### EXERCISE DETAILS:
Among the entries that follow, the required portion opens with the line containing "MetaNetX MNXR94332" and closes with the line containing "MetaNetX MNXR69695". Give that portion again exactly, and nothing else.

### THE INPUT:
44. Phosphatidylglycerol synthase (n-C14:1), EC 2.7.8.5
   CDP-1,2-ditetradec-7-enoylglycerol + Glycerol 3-phosphate => CMP + H+ + Phosphatidylglycerophosphate (ditetradec-7-enoyl, n-C14:1)  (cytoplasm)
   Genes: Paeniclostridium_sordellii_R32921__.RAST.CDS.472 or Paeniclostridium_sordellii_R32921__.RAST.CDS.2256
   MetaNetX MNXR69694

45. Lysophospholipase L1 (2-acylglycerophosphotidate, n-C14:1), EC 3.1.1.5
   1-tetradec-7-enoyl-sn-glycerol 3-phosphate + H2O => Glycerol 3-phosphate + H+ + tetradecenoate (n-C14:1)  (cytoplasm)
   Genes: Paeniclostridium_sordellii_R32921__.RAST.CDS.887
   MetaNetX MNXR69333

46. glycerol-3-phosphate acyltransferase (C16:0), EC 2.3.1.15
   Glycerol 3-phosphate + Palmitoyl-ACP (n-C16:0ACP) => 1-hexadecanoyl-sn-glycerol 3-phosphate + acyl carrier protein  (cytoplasm)
   Genes: Paeniclostridium_sordellii_R32921__.RAST.CDS.181 and Paeniclostridium_sordellii_R32921__.RAST.CDS.128
   MetaNetX MNXR69067

47. palmitoyl-1-acylglycerol-3-phosphate O-acyltransferase, EC 2.3.1.51
   1-hexadecanoyl-sn-glycerol 3-phosphate + Palmitoyl-CoA (n-C16:0CoA) => CoA + 1,2-dihexadecanoyl-sn-glycerol 3-phosphate  (cytoplasm)
   Genes: Paeniclostridium_sordellii_R32921__.RAST.CDS.1220 or Paeniclostridium_sordellii_R32921__.RAST.CDS.1186
   MetaNetX MNXR94332

48. CDP-diacylglycerol synthetase (n-C16:0), EC 2.7.7.41
   CTP + H+ + 1,2-dihexadecanoyl-sn-glycerol 3-phosphate => CDP-1,2-dihexadecanoylglycerol + Diphosphate  (cytoplasm)
   Genes: Paeniclostridium_sordellii_R32921__.RAST.CDS.485
   MetaNetX MNXR82153

49. Phosphatidylglycerol synthase (n-C16:0), EC 2.7.8.5
   CDP-1,2-dihexadecanoylglycerol + Glycerol 3-phosphate => CMP + H+ + Phosphatidylglycerophosphate (dihexadecanoyl, n-C16:0)  (cytoplasm)
   Genes: Paeniclostridium_sordellii_R32921__.RAST.CDS.472 or Paeniclostridium_sordellii_R32921__.RAST.CDS.2256
   MetaNetX MNXR69695

50. 1-hexadecanoyl-sn-glycerol 3-phosphate O-acyltransferase (n-C16:0), EC 2.3.1.51
   1-hexadecanoyl-sn-glycerol 3-phosphate + Palmitoyl-ACP (n-C16:0ACP) => acyl carrier protein + 1,2-dihexadecanoyl-sn-glycerol 3-phosphate  (cytoplasm)
   Genes: Paeniclostridium_sordellii_R32921__.RAST.CDS.1186 or Paeniclostridium_sordellii_R32921__.RAST.CDS.1220
   MetaNetX MNXR81583

51. Lysophospholipase L1 (2-acylglycerophosphotidate, n-C16:0), EC 3.1.1.5
   1-hexadecanoyl-sn-glycerol 3-phosphate + H2O => Glycerol 3-phosphate + H+ + Hexadecanoate (n-C16:0)  (cytoplasm)
   Genes: Paeniclostridium_sordellii_R32921__.RAST.CDS.887
   MetaNetX MNXR69334

52. glycerol-3-phosphate acyltransferase (C16:1), EC 2.3.1.15
   Glycerol 3-phosphate + cis-hexadec-9-enoyl-[acyl-carrier protein] (n-C16:1) => 1-hexadec-9-enoyl-sn-glycerol 3-phosphate + acyl carrier protein  (cytoplasm)
   Genes: Paeniclostridium_sordellii_R32921__.RAST.CDS.128 and Paeniclostridium_sordellii_R32921__.RAST.CDS.181
   MetaNetX MNXR82925

53. 1-hexadec-7-enoyl-sn-glycerol 3-phosphate O-acyltransferase (n-C16:1), EC 2.3.1.51
   1-hexadec-9-enoyl-sn-glycerol 3-phosphate + cis-hexadec-9-enoyl-[acyl-carrier protein] (n-C16:1) => acyl carrier protein + 1,2-dihexadec-9-enoyl-sn-glycerol 3-phosphate  (cytoplasm)
   Genes: Paeniclostridium_sordellii_R32921__.RAST.CDS.1220 or Paeniclostridium_sordellii_R32921__.RAST.CDS.1186
   MetaNetX MNXR81585

54. CDP-diacylglycerol synthetase (n-C16:1), EC 2.7.7.41
   CTP + H+ + 1,2-dihexadec-9-enoyl-sn-glycerol 3-phosphate => CDP-1,2-dihexadec-9-enoylglycerol + Diphosphate  (cytoplasm)
   Genes: Paeniclostridium_sordellii_R32921__.RAST.CDS.485
   MetaNetX MNXR68652

55. Phosphatidylglycerol synthase (n-C16:1), EC 2.7.8.5
   CDP-1,2-dihexadec-9-enoylglycerol + Glycerol 3-phosphate => CMP + H+ + Phosphatidylglycerophosphate (dihexadec-9-enoyl, n-C16:1)  (cytoplasm)
   Genes: Paeniclostridium_sordellii_R32921__.RAST.CDS.2256 or Paeniclostridium_sordellii_R32921__.RAST.CDS.472
   MetaNetX MNXR69697
Pathway: Methane metabolism - Pendulispora rubella
KEGG pathway prue00680
Organism: Pendulispora rubella (Prokaryotes > Bacteria > Myxococcota > Pendulispora)
Class: Metabolism > Energy metabolism

[Formaldehyde assimilation, serine pathway (module M00346, partly present)]
1) Glycine => L-Serine. 5,10-Methylenetetrahydrofolate + Glycine + H2O <=> Tetrahydrofolate + L-Serine (R00945, EC 2.1.2.1). Catalysed by glycine hydroxymethyltransferase: LVJ94_09080.
2) L-Serine => Hydroxypyruvate. Reaction R00588. No gene of this genome is placed on this step.
3) Hydroxypyruvate => D-Glycerate. Reaction R01388. No gene of this genome is placed on this step.
4) D-Glycerate => 2-Phospho-D-glycerate. D-Glycerate + ATP <=> 2-Phospho-D-glycerate + ADP (R08572, EC 2.7.1.165). Catalysed by glycerate 2-kinase: LVJ94_10000.
5) 2-Phospho-D-glycerate <=> Phosphoenolpyruvate. 2-Phospho-D-glycerate <=> Phosphoenolpyruvate + H2O (R00658, EC 4.2.1.11). Catalysed by enolase 1/2/3: eno (LVJ94_22590).
6) Phosphoenolpyruvate => Oxaloacetate. Orthophosphate + Oxaloacetate <=> H2O + Phosphoenolpyruvate + CO2 (R00345, EC 4.1.1.31). Catalysed by phosphoenolpyruvate carboxylase: LVJ94_09740.
7) Oxaloacetate => (S)-Malate. (S)-Malate + NAD+ <=> Oxaloacetate + NADH + H+ (R00342, EC 1.1.1.37). Catalysed by malate dehydrogenase: mdh (LVJ94_12505).
8) (S)-Malate => L-Malyl-CoA. Reaction R01256. No gene of this genome is placed on this step.
9) L-Malyl-CoA => Glyoxylate. Reaction R00473. No gene of this genome is placed on this step.
10) Glyoxylate => Glycine. Reaction R00588. No gene of this genome is placed on this step.

[Serine biosynthesis, glycerate-3P => serine (module M00020, partly present)]
1) 3-Phospho-D-glycerate => 3-Phosphonooxypyruvate. 3-Phospho-D-glycerate + NAD+ <=> 3-Phosphonooxypyruvate + NADH + H+ (R01513, EC 1.1.1.95). Catalysed by D-3-phosphoglycerate dehydrogenase / 2-oxoglutarate reductase: serA (LVJ94_11270), LVJ94_23700, LVJ94_31025, LVJ94_32170, LVJ94_36210.
2) 3-Phosphonooxypyruvate => O-Phospho-L-serine. O-Phospho-L-serine + 2-Oxoglutarate <=> 3-Phosphonooxypyruvate + L-Glutamate (R04173, EC 2.6.1.52). Catalysed by phosphoserine aminotransferase: serC (LVJ94_11280).
3) O-Phospho-L-serine => L-Serine. Reaction R00582. No gene of this genome is placed on this step.

[Further reactions]
* Coenzyme M 7-mercaptoheptanoylthreonine-phosphate heterodisulfide => Coenzyme B + Coenzyme M. Coenzyme M 7-mercaptoheptanoylthreonine-phosphate heterodisulfide + Dihydromethanophenazine <=> Coenzyme B + Coenzyme M + Methanophenazine (R04540, EC 1.8.98.1). Catalysed by heterodisulfide reductase subunit D: LVJ94_52085.
* Acetate <=> Acetyl-CoA. ATP + Acetate + CoA <=> AMP + Diphosphate + Acetyl-CoA (R00235, EC 6.2.1.1). Catalysed by acetyl-CoA synthetase: acs (LVJ94_37095).
* (2R)-3-Sulfolactate => 3-Sulfopyruvate. (2R)-3-Sulfolactate + NAD+ <=> 3-Sulfopyruvate + NADH + H+ (R07136, EC 1.1.1.37). Catalysed by malate dehydrogenase: mdh.
* Glycerone phosphate <=> D-Fructose 1,6-bisphosphate. D-Fructose 1,6-bisphosphate <=> Glycerone phosphate + D-Glyceraldehyde 3-phosphate (R01068, EC 4.1.2.13). Catalysed by fructose-bisphosphate aldolase, class I: LVJ94_17905, LVJ94_46090.
* D-Fructose 1,6-bisphosphate => D-Fructose 6-phosphate. D-Fructose 1,6-bisphosphate + H2O <=> D-Fructose 6-phosphate + Orthophosphate (R00762, EC 3.1.3.11). Catalysed by fructose-1,6-bisphosphatase I: fbp (LVJ94_46085).
* D-Fructose 6-phosphate => D-Fructose 1,6-bisphosphate. ATP + D-Fructose 6-phosphate <=> ADP + D-Fructose 1,6-bisphosphate (R00756, EC 2.7.1.11). Catalysed by ATP-dependent phosphofructokinase / diphosphate-dependent phosphofructokinase: LVJ94_46415.
* L-Serine => 5,10-Methylenetetrahydromethanopterin. L-Serine + 5,6,7,8-Tetrahydromethanopterin <=> 5,10-Methylenetetrahydromethanopterin + Glycine + H2O (R09099, EC 2.1.2.1). Catalysed by glycine hydroxymethyltransferase: LVJ94_09080.
* 2-Phospho-D-glycerate <=> 3-Phospho-D-glycerate (R01518, EC 5.4.2.12). Catalysed by 2,3-bisphosphoglycerate-independent phosphoglycerate mutase: gpmI (LVJ94_45600).
* Pyruvate => Phosphoenolpyruvate. ATP + Pyruvate + H2O <=> AMP + Phosphoenolpyruvate + Orthophosphate (R00199, EC 2.7.9.2). Catalysed by pyruvate, water dikinase: LVJ94_33545.
* S-(Hydroxymethyl)glutathione => S-Formylglutathione. S-(Hydroxymethyl)glutathione + NAD+ <=> S-Formylglutathione + NADH + H+ (R06983, EC 1.1.1.284). Catalysed by S-(hydroxymethyl)glutathione dehydrogenase / alcohol dehydrogenase: LVJ94_09045.

[Other genes on the map]
* [EC:1.8.98.1]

### ANSWER BELOW:
   MetaNetX MNXR94332

48. CDP-diacylglycerol synthetase (n-C16:0), EC 2.7.7.41
   CTP + H+ + 1,2-dihexadecanoyl-sn-glycerol 3-phosphate => CDP-1,2-dihexadecanoylglycerol + Diphosphate  (cytoplasm)
   Genes: Paeniclostridium_sordellii_R32921__.RAST.CDS.485
   MetaNetX MNXR82153

49. Phosphatidylglycerol synthase (n-C16:0), EC 2.7.8.5
   CDP-1,2-dihexadecanoylglycerol + Glycerol 3-phosphate => CMP + H+ + Phosphatidylglycerophosphate (dihexadecanoyl, n-C16:0)  (cytoplasm)
   Genes: Paeniclostridium_sordellii_R32921__.RAST.CDS.472 or Paeniclostridium_sordellii_R32921__.RAST.CDS.2256
   MetaNetX MNXR69695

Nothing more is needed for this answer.